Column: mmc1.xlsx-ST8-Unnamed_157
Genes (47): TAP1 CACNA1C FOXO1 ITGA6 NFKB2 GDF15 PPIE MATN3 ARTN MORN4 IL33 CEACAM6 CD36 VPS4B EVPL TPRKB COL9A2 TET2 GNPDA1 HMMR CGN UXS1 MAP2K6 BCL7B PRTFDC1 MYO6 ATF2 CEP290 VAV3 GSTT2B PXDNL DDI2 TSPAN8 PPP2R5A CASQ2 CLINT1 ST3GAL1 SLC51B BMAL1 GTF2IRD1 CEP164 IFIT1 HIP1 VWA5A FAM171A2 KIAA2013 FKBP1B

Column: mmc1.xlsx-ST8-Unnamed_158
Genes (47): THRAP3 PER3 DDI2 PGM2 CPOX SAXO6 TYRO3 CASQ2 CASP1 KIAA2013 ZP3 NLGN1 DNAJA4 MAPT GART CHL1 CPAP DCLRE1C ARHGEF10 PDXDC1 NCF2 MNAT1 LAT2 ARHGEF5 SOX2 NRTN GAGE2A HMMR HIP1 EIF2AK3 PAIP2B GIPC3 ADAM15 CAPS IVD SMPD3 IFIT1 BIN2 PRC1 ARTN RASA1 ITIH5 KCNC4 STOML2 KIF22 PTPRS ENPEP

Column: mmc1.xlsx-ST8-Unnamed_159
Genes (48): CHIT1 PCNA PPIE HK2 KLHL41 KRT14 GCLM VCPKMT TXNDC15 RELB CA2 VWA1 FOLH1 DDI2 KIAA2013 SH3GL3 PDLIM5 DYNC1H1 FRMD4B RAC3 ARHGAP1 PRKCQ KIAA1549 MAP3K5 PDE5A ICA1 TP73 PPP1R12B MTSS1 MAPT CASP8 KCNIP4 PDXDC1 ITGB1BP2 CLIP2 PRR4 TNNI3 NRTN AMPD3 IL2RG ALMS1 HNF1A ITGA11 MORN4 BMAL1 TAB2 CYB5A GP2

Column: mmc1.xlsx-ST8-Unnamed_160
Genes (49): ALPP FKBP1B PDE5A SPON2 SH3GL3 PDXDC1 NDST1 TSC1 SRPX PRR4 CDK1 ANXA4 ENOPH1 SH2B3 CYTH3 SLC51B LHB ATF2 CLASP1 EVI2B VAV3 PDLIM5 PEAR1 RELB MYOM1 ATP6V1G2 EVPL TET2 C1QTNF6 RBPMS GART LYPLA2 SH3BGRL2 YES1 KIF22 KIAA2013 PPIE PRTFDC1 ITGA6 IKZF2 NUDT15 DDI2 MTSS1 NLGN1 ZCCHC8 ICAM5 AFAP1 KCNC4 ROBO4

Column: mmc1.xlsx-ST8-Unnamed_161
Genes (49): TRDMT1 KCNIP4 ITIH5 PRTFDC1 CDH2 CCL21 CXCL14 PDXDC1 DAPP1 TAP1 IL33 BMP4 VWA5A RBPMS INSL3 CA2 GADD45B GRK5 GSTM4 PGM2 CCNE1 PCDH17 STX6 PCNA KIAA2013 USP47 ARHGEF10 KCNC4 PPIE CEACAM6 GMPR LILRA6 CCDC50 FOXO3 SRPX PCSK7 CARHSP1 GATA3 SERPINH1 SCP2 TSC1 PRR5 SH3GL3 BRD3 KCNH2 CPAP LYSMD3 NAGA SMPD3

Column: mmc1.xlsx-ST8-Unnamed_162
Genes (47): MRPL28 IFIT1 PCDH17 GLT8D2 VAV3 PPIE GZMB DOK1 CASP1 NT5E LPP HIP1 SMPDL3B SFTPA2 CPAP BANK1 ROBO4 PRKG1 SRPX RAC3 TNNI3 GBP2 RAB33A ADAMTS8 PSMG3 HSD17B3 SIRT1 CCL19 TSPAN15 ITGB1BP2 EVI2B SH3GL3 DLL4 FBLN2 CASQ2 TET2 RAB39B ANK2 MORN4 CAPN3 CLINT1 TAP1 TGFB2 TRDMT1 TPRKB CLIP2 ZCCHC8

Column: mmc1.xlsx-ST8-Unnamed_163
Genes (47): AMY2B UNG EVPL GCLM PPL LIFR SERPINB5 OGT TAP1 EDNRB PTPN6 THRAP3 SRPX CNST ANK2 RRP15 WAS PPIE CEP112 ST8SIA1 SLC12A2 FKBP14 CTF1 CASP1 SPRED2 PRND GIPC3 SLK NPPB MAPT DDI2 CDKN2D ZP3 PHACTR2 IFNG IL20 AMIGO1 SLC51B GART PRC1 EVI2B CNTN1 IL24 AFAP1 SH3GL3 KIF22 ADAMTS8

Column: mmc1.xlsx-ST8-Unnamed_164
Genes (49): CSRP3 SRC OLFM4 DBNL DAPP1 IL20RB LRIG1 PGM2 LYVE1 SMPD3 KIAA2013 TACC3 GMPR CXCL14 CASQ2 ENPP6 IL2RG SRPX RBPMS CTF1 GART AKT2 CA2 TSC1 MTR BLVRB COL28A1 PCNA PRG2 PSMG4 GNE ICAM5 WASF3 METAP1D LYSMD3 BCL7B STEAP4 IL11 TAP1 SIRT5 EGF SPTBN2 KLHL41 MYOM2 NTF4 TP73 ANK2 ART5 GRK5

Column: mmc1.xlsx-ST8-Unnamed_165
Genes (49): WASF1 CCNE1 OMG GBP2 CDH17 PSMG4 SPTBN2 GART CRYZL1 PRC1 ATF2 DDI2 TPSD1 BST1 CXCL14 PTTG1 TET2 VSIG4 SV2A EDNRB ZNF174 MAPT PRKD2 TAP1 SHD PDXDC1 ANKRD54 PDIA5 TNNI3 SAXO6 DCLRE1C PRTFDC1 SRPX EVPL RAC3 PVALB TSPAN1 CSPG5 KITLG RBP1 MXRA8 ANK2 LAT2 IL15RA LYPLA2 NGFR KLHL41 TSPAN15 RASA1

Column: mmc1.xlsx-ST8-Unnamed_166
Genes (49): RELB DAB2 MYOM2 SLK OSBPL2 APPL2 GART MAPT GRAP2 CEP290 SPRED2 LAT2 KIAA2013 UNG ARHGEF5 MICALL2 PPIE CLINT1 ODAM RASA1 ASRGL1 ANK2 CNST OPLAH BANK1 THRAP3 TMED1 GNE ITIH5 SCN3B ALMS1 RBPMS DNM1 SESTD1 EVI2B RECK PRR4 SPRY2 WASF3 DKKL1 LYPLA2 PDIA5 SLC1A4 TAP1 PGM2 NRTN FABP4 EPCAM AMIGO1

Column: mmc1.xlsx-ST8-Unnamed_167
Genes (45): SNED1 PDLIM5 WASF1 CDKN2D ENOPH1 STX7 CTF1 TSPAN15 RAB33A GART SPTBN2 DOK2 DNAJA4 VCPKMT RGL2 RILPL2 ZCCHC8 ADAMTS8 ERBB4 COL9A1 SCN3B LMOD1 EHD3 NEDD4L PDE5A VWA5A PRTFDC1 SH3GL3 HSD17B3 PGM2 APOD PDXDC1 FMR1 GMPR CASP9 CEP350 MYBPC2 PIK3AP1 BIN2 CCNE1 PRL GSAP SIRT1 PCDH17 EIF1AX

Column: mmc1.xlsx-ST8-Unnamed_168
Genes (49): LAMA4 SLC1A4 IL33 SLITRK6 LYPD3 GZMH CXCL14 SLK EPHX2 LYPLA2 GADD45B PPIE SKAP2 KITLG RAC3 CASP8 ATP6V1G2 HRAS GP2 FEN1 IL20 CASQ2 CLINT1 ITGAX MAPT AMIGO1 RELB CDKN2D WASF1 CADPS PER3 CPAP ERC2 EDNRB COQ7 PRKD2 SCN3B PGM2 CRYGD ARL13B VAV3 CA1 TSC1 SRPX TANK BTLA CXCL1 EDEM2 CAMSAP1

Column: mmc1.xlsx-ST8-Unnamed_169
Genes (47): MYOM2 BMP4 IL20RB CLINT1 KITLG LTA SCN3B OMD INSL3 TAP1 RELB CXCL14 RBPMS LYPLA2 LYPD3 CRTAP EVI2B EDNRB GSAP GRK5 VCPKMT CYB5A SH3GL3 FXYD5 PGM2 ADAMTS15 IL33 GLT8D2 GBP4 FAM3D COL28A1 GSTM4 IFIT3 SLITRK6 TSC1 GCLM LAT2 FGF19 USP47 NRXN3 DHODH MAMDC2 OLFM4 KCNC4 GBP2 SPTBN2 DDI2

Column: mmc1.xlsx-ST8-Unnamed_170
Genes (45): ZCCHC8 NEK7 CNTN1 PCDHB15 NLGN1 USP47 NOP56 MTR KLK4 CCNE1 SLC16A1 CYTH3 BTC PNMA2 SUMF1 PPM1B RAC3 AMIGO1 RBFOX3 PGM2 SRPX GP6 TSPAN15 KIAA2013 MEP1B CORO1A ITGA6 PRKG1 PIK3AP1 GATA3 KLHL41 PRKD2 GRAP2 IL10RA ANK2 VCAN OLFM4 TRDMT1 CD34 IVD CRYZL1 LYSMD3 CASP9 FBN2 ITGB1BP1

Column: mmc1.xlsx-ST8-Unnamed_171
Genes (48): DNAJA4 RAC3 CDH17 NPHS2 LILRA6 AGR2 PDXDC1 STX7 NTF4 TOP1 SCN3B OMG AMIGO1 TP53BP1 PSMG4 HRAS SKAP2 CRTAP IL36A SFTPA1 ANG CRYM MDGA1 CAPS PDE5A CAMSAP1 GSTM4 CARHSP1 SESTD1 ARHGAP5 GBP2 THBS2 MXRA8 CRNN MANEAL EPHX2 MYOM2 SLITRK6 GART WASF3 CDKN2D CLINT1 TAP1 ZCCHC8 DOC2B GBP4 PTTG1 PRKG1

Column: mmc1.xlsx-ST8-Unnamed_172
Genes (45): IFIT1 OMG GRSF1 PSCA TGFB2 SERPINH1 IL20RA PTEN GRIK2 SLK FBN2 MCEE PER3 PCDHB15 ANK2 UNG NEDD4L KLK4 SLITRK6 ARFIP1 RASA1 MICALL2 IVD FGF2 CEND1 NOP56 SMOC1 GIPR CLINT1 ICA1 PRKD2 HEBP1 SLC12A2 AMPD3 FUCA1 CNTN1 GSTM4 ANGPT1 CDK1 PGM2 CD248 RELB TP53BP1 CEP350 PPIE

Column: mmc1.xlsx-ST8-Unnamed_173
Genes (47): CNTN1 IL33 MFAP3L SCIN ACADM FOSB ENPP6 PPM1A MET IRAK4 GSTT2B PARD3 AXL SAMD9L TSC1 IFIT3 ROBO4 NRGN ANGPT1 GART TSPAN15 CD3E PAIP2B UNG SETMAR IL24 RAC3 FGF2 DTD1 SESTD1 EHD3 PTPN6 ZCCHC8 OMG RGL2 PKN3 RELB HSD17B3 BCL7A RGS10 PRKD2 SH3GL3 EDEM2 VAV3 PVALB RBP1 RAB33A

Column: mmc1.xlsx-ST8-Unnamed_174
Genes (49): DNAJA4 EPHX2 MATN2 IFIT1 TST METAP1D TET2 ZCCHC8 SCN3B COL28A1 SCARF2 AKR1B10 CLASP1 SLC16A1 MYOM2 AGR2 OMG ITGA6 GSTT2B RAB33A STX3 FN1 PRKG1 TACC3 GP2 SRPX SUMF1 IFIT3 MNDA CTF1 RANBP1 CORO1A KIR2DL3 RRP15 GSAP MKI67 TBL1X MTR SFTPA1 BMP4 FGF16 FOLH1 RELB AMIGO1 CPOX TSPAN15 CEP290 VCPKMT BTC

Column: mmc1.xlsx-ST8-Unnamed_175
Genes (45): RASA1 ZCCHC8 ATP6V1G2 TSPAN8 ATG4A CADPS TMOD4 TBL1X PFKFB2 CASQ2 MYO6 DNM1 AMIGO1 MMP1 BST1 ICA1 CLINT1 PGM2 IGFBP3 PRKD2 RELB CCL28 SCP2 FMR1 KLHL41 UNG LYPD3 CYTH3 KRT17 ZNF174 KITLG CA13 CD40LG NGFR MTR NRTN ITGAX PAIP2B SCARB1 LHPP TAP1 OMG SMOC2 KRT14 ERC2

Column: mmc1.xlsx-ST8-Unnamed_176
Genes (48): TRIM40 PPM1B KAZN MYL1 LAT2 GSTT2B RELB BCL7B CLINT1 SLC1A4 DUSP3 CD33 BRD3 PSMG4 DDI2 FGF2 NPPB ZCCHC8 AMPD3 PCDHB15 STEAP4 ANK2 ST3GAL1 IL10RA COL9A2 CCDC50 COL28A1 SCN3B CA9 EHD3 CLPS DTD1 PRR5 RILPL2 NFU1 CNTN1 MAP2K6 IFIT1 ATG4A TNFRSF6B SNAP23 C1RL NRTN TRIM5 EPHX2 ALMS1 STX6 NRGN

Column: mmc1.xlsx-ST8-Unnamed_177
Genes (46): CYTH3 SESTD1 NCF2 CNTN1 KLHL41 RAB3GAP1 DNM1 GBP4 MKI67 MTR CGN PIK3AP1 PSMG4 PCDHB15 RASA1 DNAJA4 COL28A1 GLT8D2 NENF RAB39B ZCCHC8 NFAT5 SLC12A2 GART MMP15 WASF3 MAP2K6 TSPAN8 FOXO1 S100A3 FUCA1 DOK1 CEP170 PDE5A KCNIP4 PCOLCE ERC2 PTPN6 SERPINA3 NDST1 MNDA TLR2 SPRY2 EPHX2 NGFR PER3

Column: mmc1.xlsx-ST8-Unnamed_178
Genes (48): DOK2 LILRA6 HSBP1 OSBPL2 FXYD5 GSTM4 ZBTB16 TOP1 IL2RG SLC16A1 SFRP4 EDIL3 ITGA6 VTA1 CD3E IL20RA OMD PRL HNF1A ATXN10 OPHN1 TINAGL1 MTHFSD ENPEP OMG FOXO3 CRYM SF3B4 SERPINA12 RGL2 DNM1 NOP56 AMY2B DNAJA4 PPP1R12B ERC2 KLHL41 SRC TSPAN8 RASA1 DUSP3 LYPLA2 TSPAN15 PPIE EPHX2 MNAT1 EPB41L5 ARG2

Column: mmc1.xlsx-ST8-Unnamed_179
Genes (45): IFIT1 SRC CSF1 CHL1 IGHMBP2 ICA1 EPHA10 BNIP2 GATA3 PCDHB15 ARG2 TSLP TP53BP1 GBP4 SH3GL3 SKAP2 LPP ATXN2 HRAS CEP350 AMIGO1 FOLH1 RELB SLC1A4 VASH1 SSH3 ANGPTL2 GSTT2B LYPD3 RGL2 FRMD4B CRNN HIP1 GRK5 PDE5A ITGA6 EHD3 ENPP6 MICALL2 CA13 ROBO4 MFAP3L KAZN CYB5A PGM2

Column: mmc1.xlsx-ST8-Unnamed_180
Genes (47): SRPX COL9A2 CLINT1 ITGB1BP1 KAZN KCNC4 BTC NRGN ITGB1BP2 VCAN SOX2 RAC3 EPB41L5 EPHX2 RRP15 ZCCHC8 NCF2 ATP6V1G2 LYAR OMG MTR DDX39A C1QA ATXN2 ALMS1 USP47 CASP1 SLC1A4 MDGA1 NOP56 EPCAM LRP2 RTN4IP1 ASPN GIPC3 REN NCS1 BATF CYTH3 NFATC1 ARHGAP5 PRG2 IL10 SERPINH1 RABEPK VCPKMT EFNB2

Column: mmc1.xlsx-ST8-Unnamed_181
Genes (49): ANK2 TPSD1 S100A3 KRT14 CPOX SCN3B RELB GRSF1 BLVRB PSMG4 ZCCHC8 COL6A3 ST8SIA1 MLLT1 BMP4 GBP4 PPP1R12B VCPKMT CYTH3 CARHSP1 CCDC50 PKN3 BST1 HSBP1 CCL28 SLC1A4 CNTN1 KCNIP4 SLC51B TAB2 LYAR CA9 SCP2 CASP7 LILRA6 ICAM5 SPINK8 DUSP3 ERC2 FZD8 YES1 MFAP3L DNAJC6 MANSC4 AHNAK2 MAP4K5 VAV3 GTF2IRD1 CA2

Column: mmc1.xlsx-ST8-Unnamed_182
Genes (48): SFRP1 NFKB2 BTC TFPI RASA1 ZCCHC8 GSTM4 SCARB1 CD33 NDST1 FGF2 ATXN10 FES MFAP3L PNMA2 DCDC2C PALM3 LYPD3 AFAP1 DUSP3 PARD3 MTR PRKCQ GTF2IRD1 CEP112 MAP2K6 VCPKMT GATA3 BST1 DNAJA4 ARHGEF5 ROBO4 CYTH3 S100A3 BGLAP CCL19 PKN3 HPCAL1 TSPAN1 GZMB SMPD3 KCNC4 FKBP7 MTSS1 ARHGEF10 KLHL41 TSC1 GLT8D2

▶ **Task goal**
Look through the entries above and quote exactly the lines from the line with "Genes (49): WASF1" to the line with "Column: mmc1.xlsx-ST8-Unnamed_168", counting both of those lines.

▶ **Problem solution**
Genes (49): WASF1 CCNE1 OMG GBP2 CDH17 PSMG4 SPTBN2 GART CRYZL1 PRC1 ATF2 DDI2 TPSD1 BST1 CXCL14 PTTG1 TET2 VSIG4 SV2A EDNRB ZNF174 MAPT PRKD2 TAP1 SHD PDXDC1 ANKRD54 PDIA5 TNNI3 SAXO6 DCLRE1C PRTFDC1 SRPX EVPL RAC3 PVALB TSPAN1 CSPG5 KITLG RBP1 MXRA8 ANK2 LAT2 IL15RA LYPLA2 NGFR KLHL41 TSPAN15 RASA1

Column: mmc1.xlsx-ST8-Unnamed_166
Genes (49): RELB DAB2 MYOM2 SLK OSBPL2 APPL2 GART MAPT GRAP2 CEP290 SPRED2 LAT2 KIAA2013 UNG ARHGEF5 MICALL2 PPIE CLINT1 ODAM RASA1 ASRGL1 ANK2 CNST OPLAH BANK1 THRAP3 TMED1 GNE ITIH5 SCN3B ALMS1 RBPMS DNM1 SESTD1 EVI2B RECK PRR4 SPRY2 WASF3 DKKL1 LYPLA2 PDIA5 SLC1A4 TAP1 PGM2 NRTN FABP4 EPCAM AMIGO1

Column: mmc1.xlsx-ST8-Unnamed_167
Genes (45): SNED1 PDLIM5 WASF1 CDKN2D ENOPH1 STX7 CTF1 TSPAN15 RAB33A GART SPTBN2 DOK2 DNAJA4 VCPKMT RGL2 RILPL2 ZCCHC8 ADAMTS8 ERBB4 COL9A1 SCN3B LMOD1 EHD3 NEDD4L PDE5A VWA5A PRTFDC1 SH3GL3 HSD17B3 PGM2 APOD PDXDC1 FMR1 GMPR CASP9 CEP350 MYBPC2 PIK3AP1 BIN2 CCNE1 PRL GSAP SIRT1 PCDH17 EIF1AX

Column: mmc1.xlsx-ST8-Unnamed_168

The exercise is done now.